Condividendo la frustrazione della disoccupazione e la precarietà del lavoro, la Suora Operaia vive le gioie e le speranze, le tristezze e le angosce degli uomini, facendosi loro compagna di viaggio. Sul posto di lavoro partecipa a tutta la vita dell’azienda, comprese le discussioni, le assemblee e le piccole o grandi tensioni, per difendere sempre e ovunque la dignità del lavoro e dell’uomo che lavora.
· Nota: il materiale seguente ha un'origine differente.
Column: mmc4.xlsx-STable_3A-Unnamed_17
Caption: 18 coordinately expressed gene programs associated with distinct biological pathways and/or processes (Figure 3A; **Tables S3**)  Table S3. WGCNA ICGC Modules, Related to Figure 3
Genes (738): TYMP EVI2B ALOX5AP IL1RN AMPD3 RASGRP3 GLRX RASGRP2 MKNK1 ARPC4 PPP1R18 CYP27A1 RASGRP4 STAC3 ALOX5 IL18 GBP5 RASSF4 PLA2G15 VIM GAS7 CLEC10A DRAM1 TNFSF13 CLEC5A IRF5 SCN1B DPYD SOWAHD C1orf162 LY86 EPSTI1 ACOT9 RENBP GPR65 IRAK3 CD300E RAB31 TREM1 ARHGAP9 PPP3CC ACP3 MPEG1 CD300LF HLA-DQB1 FERMT3 SERPINB9 PTAFR TUBB2A TREM2 CLEC7A ME2 TRPV2 DOK2 ST3GAL5 CD180 ABR CCL4 FTL CD28 GIMAP6 SELENOM CCL23 ARL11 GPNMB FPR2 ECM1 OSCAR CTSS YIPF1 GIT2 PIK3R5 CD74 EMP3 APOBEC3G IFFO1 MSR1 SGK1 BCL2A1 CRYBB1 LPAR6 SLA LAIR1 CTSH PSTPIP2 C3AR1 SLC66A3 CERKL SCIMP MCEMP1 NAAA GALC CCDC88A SCIN G0S2 DEF6 PRG4 MFNG GSC CCL4L2 CYTH1 PARVB GYPC ARRB2 ARHGAP30 RAB8B C1QA GNA15 HLA-A LACC1 APOBR CPA4 TIMD4 S100A12 CIDEB CMKLR1 PIK3CD LST1 ITGAX SCARF1 C1QB GAL3ST4 IL10 LILRA1 TMEM150B PTGER2 STAT4 HIVEP3 OTULINL CCDC69 PILRA ATG7 KCNAB2 CXCL10 PIK3AP1 ZEB2 TNFAIP8 CD36 ASAH1 LIPA SUSD1 RNF166 CLEC4E RIPK3 MR1 SLC49A3 FKBP15 CACNA2D4 FUCA1 SERPINB1 LPCAT2 GAS2L1 CTNS ANKRD22 ZNF385A TNFRSF1B FBP1 LILRA3 PTGER4 FGD3 CAPG SELPLG TMEM273 MAFB S100A8 DOK1 ADAP2 VASP GPBAR1 PDK3 CD300A GPRIN3 KCTD17 SAT1 CD163 ARSB IGSF6 FCGR2C ELL2 SFXN3 ATP6V0D1 CTSB TEP1 RCSD1 CCR1 S100A9 SNAP29 COTL1 PAPSS2 TCP11L1 NFAM1 CD14 MICAL1 BIN2 GLUL NCKAP1L PIK3R6 RABGAP1L SNX24 ADRB2 SAMHD1 TMEM106A CCL18 ADORA3 ACSL1 ARID5A CREG1 LY96 RBP4 SERPINA1 GALM ACP2 SMPDL3A LYVE1 HLA-DPB1 ARHGAP25 C16orf54 ARRB1 CCRL2 C1orf54 SPN FGL2 TLR7 EHBP1L1 GIMAP8 SKAP2 HAVCR2 ITGAL FOLR2 ENPP2 NLRP3 DOCK2 CYFIP1 IL7R HLX LILRB4 COLEC12 P2RX4 KYNU KCNMB1 INPP5D AP2A2 ITGB2 SIRPA TLR4 COMMD8 DBNL PRXL2C CYBB APBB1IP SIGLEC7 ADORA2A BATF3 IFNGR1 GPR183 KIAA0513 SPI1 GNG2 RASGEF1B AIF1 PTPRE LILRB5 TMEM70 LAP3 THBD FCGR2B SLC2A3 CYRIA FCGR3B CIMAP1B TNFRSF11A MAPKAPK3 SLC43A2 AOAH THEMIS2 GIMAP4 CD4 ITGAM CSTA FAM241A SLC11A1 DOCK11 JAK3 MSN CSF3R TGFB1 GPR84 ME1 ENG CD99 CYTIP HPSE FN1 RHOG CD302 SIGLEC14 GADD45B LILRA6 CD68 SEMA6B CLEC4A LILRA2 SQOR CRYL1 RNASE6 ENTPD1 TPST2 ITGA5 NAGA FGFBP1 PIP4K2A RILPL2 HPGDS PTPRO STAB1 SMAP2 HLA-DMA AP1B1 MAF PLAC8 SLC2A5 IL18BP CD209 GBGT1 JAML HCLS1 LRP1 S1PR4 SNX20 SASH3 CD58 PLIN3 HLA-C LSP1 DOK3 POU2F2 SAMSN1 TAGAP CORO1C PDE1B STARD8 BST1 PLBD2 TLR6 MYO1F ARHGDIB CD37 P2RX1 STOM FGR TMEM51 CD48 SRGN AKNA RAC2 KLF2 ANXA2 B2M TICAM2 GPSM3 MPP1 RNASE2 HLA-E CD93 MYO1G LCP2 GPR34 CD59 CYB5R4 LRRC25 HMOX1 GNAI2 FCER1G STAT5A WIPF1 GBP2 ABRACL PCOLCE2 TASL HLA-B GAA PLEKHO1 APOE PRDM1 LILRB2 ABI3 TTYH3 FFAR2 MGAT1 IL10RA HLA-DQA1 ANXA5 WDFY4 CD1D GPR137B DOCK8 SELL RETN OAS2 VAMP5 LMO2 CASP1 ITGA4 C19orf38 NRP1 GK PTPN22 CD52 TCN2 OSTF1 SH2B3 APOBEC3H FCN1 HCK TBC1D22A FYB1 CD274 KLHL18 GIMAP5 HNMT ADAMTSL4 PARVG ZMYND15 KMO TIPE2 SFMBT2 COLGALT1 ST8SIA4 MDFIC AP1S2 GRK3 EVI2A MRC1 NRROS ARHGAP18 AIM2 FMNL1 CTSD AKIP1 P2RY13 MEF2C LACTB CD83 PPM1M CSF1R MNDA SIGLEC11 GAB3 GRB2 LGMN NINJ1 CFD DYSF OSTM1 CPNE8 WAS LYZ C1QC FAM78A FPR3 RALB STX11 HLA-DQB2 CCL13 MS4A6A ASGR1 IRF8 IFNAR2 CLEC12A LGALS9 RHOA RTCB MOB3A PIK3CG LILRB3 ABCC3 NOD2 SLC36A1 TNFSF13B SIGLEC9 COMT VAV1 TMEM37 IKZF1 PLEK TOM1 APOC1 RFLNB RAB42 FCGRT TYROBP PSAP LAT2 A2M TMEM86A MFSD1 CCDC71L EPB41L3 PTGIR HLA-DPA1 DHRS7 MLKL LILRB1 F13A1 MVP C5AR1 ARPC2 C2 IDO1 SPHK1 ATP6AP2 HFE CSF2RB BASP1 WARS1 HLA-DMB CFP TPP1 NCF4 CCL3 FCGR1A RASSF2 ATP6V1B2 CORO1A GPR132 MTSS1 RUBCNL TLR1 CCL3L1 FUT4 SLC39A8 EMILIN2 DNAJC1 SLC16A6 CLIC2 KIFC3 HLA-DRA PFKFB3 ATP8B4 RASA3 FPR1 PREX1 CPVL CXCL16 CYTH4 MBD2 CD80 LYN RGS19 IFNGR2 ADA CSF2RA BTK GM2A SLC9A9 GIMAP1 SNX11 PKIB CTSL LRRC8C S100A10 CLN8 OGFRL1 PRAM1 HVCN1 ZC3H12D GIMAP2 SLAMF8 SIGLEC16 TANGO2 NAIP CR1 PLAUR LHFPL2 CD86 MFSD12 IFI30 FGD2 CD38 ADGRE2 LIMD2 BMP2K HK3 CYBC1 JAK2 CORO7 STK10 HS3ST1 TPCN2 IRAG2 TNFSF8 LGALS1 ADA2 GGTA1 LPXN PDE4B FUCA2 CCR5 ARHGEF6 SDCBP SLC25A45 GLIPR1 TGFBI EMB DAB2 MERTK APOBEC3A RGL1 SCO2 PDCD1LG2 CARD6 CD44 PAG1 PRKCB COQ2 PTPN7 GNS CHGA CTSC HAMP MAN1A1 SNX10 CEMIP2 DMXL2 SLC31A2 GMFG LYL1 PTPRC MARCO GAPT SLC7A7 FLVCR2 VSIG4 RNF135 PLTP MS4A4A IL17RA FCGR3A IL12RB1 TM6SF1 MYO7A NPL OLFML2B PLCB2 MARCKS ADCY7 DSE SLC37A2 P2RX7 SPPL2A CCL4L1 APOBEC3C GCH1 FAM20C CCL2 LILRA5 SLC38A7 IL1B OLR1 TMEM176A SPP1 EAF2 NCF2 MS4A7 MMP19 SIGLEC10 RTN4 GMIP RAB3IL1 ID2 HHEX CLEC2B SIRPB2 MRO CD33 MCUB SLCO2B1 MCTP1 RIN3 QSOX1 KIAA0930 CD53 TMC8 RAB32 NLRC4 CTSZ MITF CD300C SEMA4A CSK SGTB FCAR RNF149 FCGR2A SH3BGRL3 CD84 YWHAH GNGT2 CD300LB TLR2 SIGLEC1 ADGRE1 PPARG ARHGAP15 NECAP2 HLA-DRB1 PLXND1 DPEP2 TBXAS1 NCF1 OASL TLR8 TFEC S1PR1 CDKN1A ARPC5 CAPZB HCST RASSF5 SIRPB1 HLA-DRB5 DOCK10 AQP9 RGS18 MGAT4A ACVRL1 ATOSB DDX60L LCP1 TREML1 PLEKHO2 IL2RA LAPTM5 CALM3 MYO5A TMEM176B ARHGAP45 SP140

Condividere per la Suora Operaia si declina anche nel vivere una vita semplice, senza privilegi, in mezzo alle famiglie dei quartieri popolari, nell’abitare in un appartamento aperto a tutti: credenti e atei, cristiani e musulmani, giovani, adulti, anziani.

Don Tadini rimane una luce: la Chiesa, proclamandolo santo nel 2009, ha riconosciuto in questo parroco un esempio di santità per tutti, una figura che ha ancora molto da dire all’uomo d’oggi.

Pastore di profonda preghiera, don Tadini ha saputo andare oltre il bisogno umano; non si è limitato a dare lavoro, ma ha dato un cuore al lavoro, indicando il modello a cui guardare: Gesù, che per trent’anni a Nazareth è vissuto come un semplice lavoratore. Fede e vita in lui trovano una stupenda sintesi esistenziale, da vivere e da proporre, e rendono più che mai coerente ed efficace il suo impegno pastorale. Le Suore Operaie continuano questa storia con creatività con le persone che incontrano.